- H2O + ATP + Selenomethionine <=> Se-Adenosylselenomethionine + Phosphate + PPi + H+ in the cytosol. Atp:L-Selenomethione S-Adenosyltransferase (EC 2.5.1.6), encoded by dpg:DESPIGER_1908.
- Purine + Ribose 1-phosphate => Nebularine + Phosphate in the cytosol. Purine-Nucleoside:Phosphate Ribosyltransferase (EC 2.4.2.1), encoded by ols:Olsu_1422.
- S-Adenosyl-L-methionine + 2 S + Protein N6-(octanoyl)lysine <=> Protein N6-(lipoyl)lysine + L-Methionine + H+ + 5'-Deoxyadenosine in the cytosol. Protein N6 Octanoyl Lysine Sulfur Sulfurtransferase, encoded by dpg:DESPIGER_1246.
- NAD + 4-(Phosphonooxy)-threonine => NADH + CO2 + 3-Amino-2-oxopropyl phosphate in the cytosol. 4-(phosphonooxy)threonine:NAD oxidoreductase (EC 1.1.1.262), encoded by rhj:HZY79_12550 or sted:SPTER_01350.
- Ethanol + Q <=> Acetaldehyde + QH2 in the cytosol. ethanol:quinone oxidoreductase (EC 1.1.5.5), encoded by pts:CUJ90_09110.
- 2-Inosose => D-2,3-Diketo 4-deoxy-epi-inositol + H2O in the cytosol. R05659, encoded by noa:BKM31_35335.
- Cyanoglycoside + H2O <=> Cyanohydrin + D-Glucose in the cytosol. Cyanoglycoside glucohydrolase (EC 3.2.1.21), encoded by now:GBF35_11770 or lxy:O159_27230.
- Citrate <=> Isocitrate in the cytosol. Aconitate Hydratase, Glyoxysome (EC 4.2.1.3), encoded by dvm:DvMF_3021.
- Carboxybiotin-carboxyl-carrier protein + Acetyl-CoA <=> Malonyl-CoA + Holo-[carboxylase] in the cytosol. Acetyl-Coa Carboxylase (Biotin-Dependent) (EC 6.4.1.2), encoded by lip:LI0489.
- 3-Oxo-2-methylpropanoate + NAD + CoA <=> NADH + CO2 + Propionyl-CoA in the cytosol. 2-Methyl-3-oxopropanoate:NAD+ oxidoreductase (CoA-propanoylating) (EC 1.2.1.27), encoded by amq:AMETH_3894 or dfi:AXF13_01460.
- Acyl-[acyl-carrier protein] + NADP <=> trans-2,3-Dehydroacyl-[acyl-carrier protein] + NADPH + H+ in the cytosol. 1.3.1.10-RXN (EC 1.3.1.104, 1.3.1.39), encoded by lip:LI0350.
- L-Glutamine + Chorismate => Pyruvate + L-Glutamate + H+ + ABEE in the cytosol. para-aminobenzoate synthetase component II, no gene assigned.
- 0.005 Na+ + 0.005 K+ + 0.005 BIOT + 0.005 PAN + 0.005 Pyridoxol + 0.005 Folate + 0.005 Nicotinamide + 0.005 ABEE + 0.005 Riboflavin + 0.005 Thiamin + 0.005 Co2+ + 0.005 Mn2+ + 0.005 Mg + 0.005 Ca2+ + 0.005 Fe2+ + 0.005 Cl- + 0.005 Acetyl-CoA + 0.0005 CoA + 0.0005 FAD + 0.005 NAD + 0.005 NADH + 0.005 NADP + 0.005 NADPH + 0.005 ATP + 0.005 ADP + 0.5 Phosphate + 0.005 PPi + 0.005 GTP + 0.005 GDP => Cofactor Pool in the cytosol. Cofactor Pool, no gene assigned.
- 1,2-Diacyl-sn-glycerol ditetradecanoyl + UDP-glucose <=> Monoglucosyl-1,2 dimyristoylglycerol + UDP in the cytosol. myristoyl-UDP-glucosyltransferase (monoglucosyl), no gene assigned.
- 0.005 Diglucosyl-1,2 dimyristoylglycerol + 0.005 Phosphatidylglycerophosphate ditetradecanoyl + 0.005 Phosphatidylglycerophosphate dihexadecanoyl + 0.005 Phosphatidylglycerol dioctadecanoyl + 0.005 Diglucosyl-1,2 dipalmitoylglycerol + 0.005 Monoglucosyl-1,2 dipalmitoylglycerol + 0.005 Monoglucosyl-1,2 dimyristoylglycerol => Lipid in the cytosol. Lipid composition, no gene assigned.
- UDP-glucose + Monoglucosyl-1,2 dimyristoylglycerol <=> UDP + Diglucosyl-1,2 dimyristoylglycerol in the cytosol. myristoyl-UDP-glucosyltransferase (diglucosyl), no gene assigned.
- 1,2-Diacyl-sn-glycerol dihexadecanoyl + UDP-glucose <=> UDP + Monoglucosyl-1,2 dipalmitoylglycerol in the cytosol. palmitoyl-UDP-glucosyltransferase (monoglucosyl), no gene assigned.
- Monoglucosyl-1,2 dipalmitoylglycerol + UDP-glucose <=> Diglucosyl-1,2 dipalmitoylglycerol + UDP in the cytosol. palmitoyl-UDP-glucosyltransferase (diglucosyl), no gene assigned.
- 7 NADH + PPi + AMP + 8 Acetyl-CoA + 8 H+ + 7 FADH2 => 7 H2O + ATP + 7 NAD + 8 CoA + 7 FAD + Palmitate in the cytosol. Fatty acid oxidation (n-C16:0), no gene assigned.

### Your goal
Starting with the first line of the records above, give back each line exactly until the line with "- 2-Inosose =>" has been given as well.

### Task answer
- H2O + ATP + Selenomethionine <=> Se-Adenosylselenomethionine + Phosphate + PPi + H+ in the cytosol. Atp:L-Selenomethione S-Adenosyltransferase (EC 2.5.1.6), encoded by dpg:DESPIGER_1908.
- Purine + Ribose 1-phosphate => Nebularine + Phosphate in the cytosol. Purine-Nucleoside:Phosphate Ribosyltransferase (EC 2.4.2.1), encoded by ols:Olsu_1422.
- S-Adenosyl-L-methionine + 2 S + Protein N6-(octanoyl)lysine <=> Protein N6-(lipoyl)lysine + L-Methionine + H+ + 5'-Deoxyadenosine in the cytosol. Protein N6 Octanoyl Lysine Sulfur Sulfurtransferase, encoded by dpg:DESPIGER_1246.
- NAD + 4-(Phosphonooxy)-threonine => NADH + CO2 + 3-Amino-2-oxopropyl phosphate in the cytosol. 4-(phosphonooxy)threonine:NAD oxidoreductase (EC 1.1.1.262), encoded by rhj:HZY79_12550 or sted:SPTER_01350.
- Ethanol + Q <=> Acetaldehyde + QH2 in the cytosol. ethanol:quinone oxidoreductase (EC 1.1.5.5), encoded by pts:CUJ90_09110.
- 2-Inosose => D-2,3-Diketo 4-deoxy-epi-inositol + H2O in the cytosol. R05659, encoded by noa:BKM31_35335.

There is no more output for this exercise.